The main advantage of trading using opposite ProShares Ultra and IQ Hedge positions is that it hedges away some unsystematic risk. Because of two separate transactions, even if ProShares Ultra position performs unexpectedly, IQ Hedge can make up some of the losses. Pair trading also minimizes risk from directional movements in the market. For example, if an entire industry or sector drops because of unexpected headlines, the short position in IQ Hedge will offset losses from the drop in IQ Hedge's long position.

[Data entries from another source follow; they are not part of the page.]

Pentose and glucuronate interconversions in an organism or community that the file does not name
Subsystem of irreversible_cochliobolus_maize_leaf_community (niazchebuet/mazie_CH), a genome-scale metabolic model of an organism or community that the file does not name. It holds 81 reactions and 116 genes.
The model file names no subsystems; reactions are grouped by the subsystem or pathway that their identifiers have in BiGG, VMH, KEGG or MetaCyc.

1. D-xylose aldose-ketose-isomerase
   D-Xylose => D-Xylulose  (cytosol)
   Genes: GRMZM2G081682

2. ATP D-xylulose 5-phosphotransferase
   ATP + D-Xylulose => ADP + D-Xylulose 5-Phosphate  (cytosol)
   Genes: GRMZM2G141510

3. D-arabinitol NAD 4-oxidoreductase (rev)
   H+ + NADH + D-Xylulose => NAD + D-Arabitol  (cytosol)
   Genes: NP_001168831

4. D-arabinitol NAD 4-oxidoreductase (fwd)
   NAD + D-Arabitol => H+ + NADH + D-Xylulose  (cytosol)
   Genes: NP_001168831

5. D-xylose aldose-ketose-isomerase
   D-Xylose => D-Xylulose  (d)
   Genes: GRMZM2G081682

6. ATP D-xylulose 5-phosphotransferase
   ATP + D-Xylulose => ADP + D-Xylulose 5-Phosphate  (d)
   Genes: GRMZM2G141510

7. D-arabinitol NAD 4-oxidoreductase (rev)
   H+ + NADH + D-Xylulose => NAD + D-Arabitol  (d)
   Genes: NP_001168831

8. D-arabinitol NAD 4-oxidoreductase (fwd)
   NAD + D-Arabitol => H+ + NADH + D-Xylulose  (d)
   Genes: NP_001168831

9. ATP D-ribulose 5-phosphotransferase
   ATP + D-Ribulose => ADP + D-Ribulose 5-Phosphate  (cytosol)
   Genes: ACN31500

10. ATP D-ribulose 5-phosphotransferase
   ATP + D-Ribulose => D-Ribulose 5-Phosphate + ADP  (compartment x)
   Genes: ACN31500

11. ATP D-ribulose 5-phosphotransferase
   ATP + D-Ribulose => ADP + D-Ribulose 5-Phosphate  (d)
   Genes: ACN31500

12. Pectin pectylhydrolase
   Pectin + 5 H2O => 5 Methanol + 14-Alpha-D-Galacturonide  (cytosol)
   Genes: GRMZM2G175499 or GRMZM2G128682 or GRMZM2G136106 or GRMZM2G043943 or GRMZM2G012328 or GRMZM2G125356 or GRMZM2G156365 or GRMZM2G362828 or GRMZM2G178916 or GRMZM2G071339 or GRMZM2G457612 or GRMZM2G339129 or GRMZM2G404767 or GRMZM2G458200 or GRMZM2G157825 or GRMZM2G367228 or GRMZM2G368698 or GRMZM2G067710 or GRMZM2G458349 or GRMZM2G455564 or GRMZM2G057220 or GRMZM2G128549 or GRMZM2G046618 or GRMZM2G314663 or GRMZM2G017555 or GRMZM2G323558 or GRMZM2G096897 or GRMZM2G121278 or GRMZM2G309944 or GRMZM2G070913 or GRMZM2G138999 or GRMZM2G120779 or GRMZM2G043301 or GRMZM2G164929 or GRMZM2G129092 or GRMZM2G343236 or GRMZM2G078886 or GRMZM2G078804 or GRMZM2G318299 or GRMZM2G137676 or GRMZM2G123018 or GRMZM2G037411 or GRMZM2G025182 or GRMZM2G112984 or AC186577.3_FGP006 or GRMZM2G101945 or GRMZM2G048430 or GRMZM2G462635 or GRMZM2G079661 or GRMZM2G116140 or GRMZM2G040311 or GRMZM2G008047 or GRMZM2G008593 or GRMZM2G380284 or AC233850.1_FGP002 or AC233850.1_FGP003 or GRMZM5G888934 or GRMZM2G431856 or GRMZM2G300141 or GRMZM2G133146 or AC213432.2_FGP004 or GRMZM2G046111 or GRMZM2G167149 or GRMZM2G122230 or GRMZM2G119864 or GRMZM2G157873 or GRMZM2G439908 or GRMZM5G891247 or GRMZM2G167637 or GRMZM2G440016 or GRMZM2G177940 or GRMZM2G003838 or GRMZM2G004927 or GRMZM2G352359 or GRMZM2G162447 or GRMZM2G162333 or GRMZM2G393762 or GRMZM2G152141 or GRMZM5G842022 or GRMZM2G097406 or GRMZM2G482245 or GRMZM2G035490 or GRMZM2G060400 or AC212451.4_FGP009 or GRMZM2G442593 or GRMZM2G158240 or GRMZM2G066950 or GRMZM2G451028 or GRMZM2G101841 or GRMZM2G321870 or GRMZM2G062996 or GRMZM2G034846 or GRMZM2G174263 or GRMZM2G382557 or GRMZM2G422631 or GRMZM2G043415 or AC212023.4_FGP004 or GRMZM2G019411 or AC177897.2_FGP022 or GRMZM2G369432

The idea behind ProShares Ultra Consumer and IQ Hedge Multi Strategy pairs trading is to make the combined position market-neutral, meaning the overall market's direction will not affect its win or loss (or potential downside or upside). This can be achieved by designing a pairs trade with two highly correlated stocks or equities that operate in a similar space or sector, making it possible to obtain profits through simple and relatively low-risk investment.
Check out your portfolio center.
Note that this page's information should be used as a complementary analysis to find the right mix of equity instruments to add to your existing portfolios or create a brand new portfolio. You can also try the Price Transformation module to use Price Transformation models to analyze the depth of different equity instruments across global markets.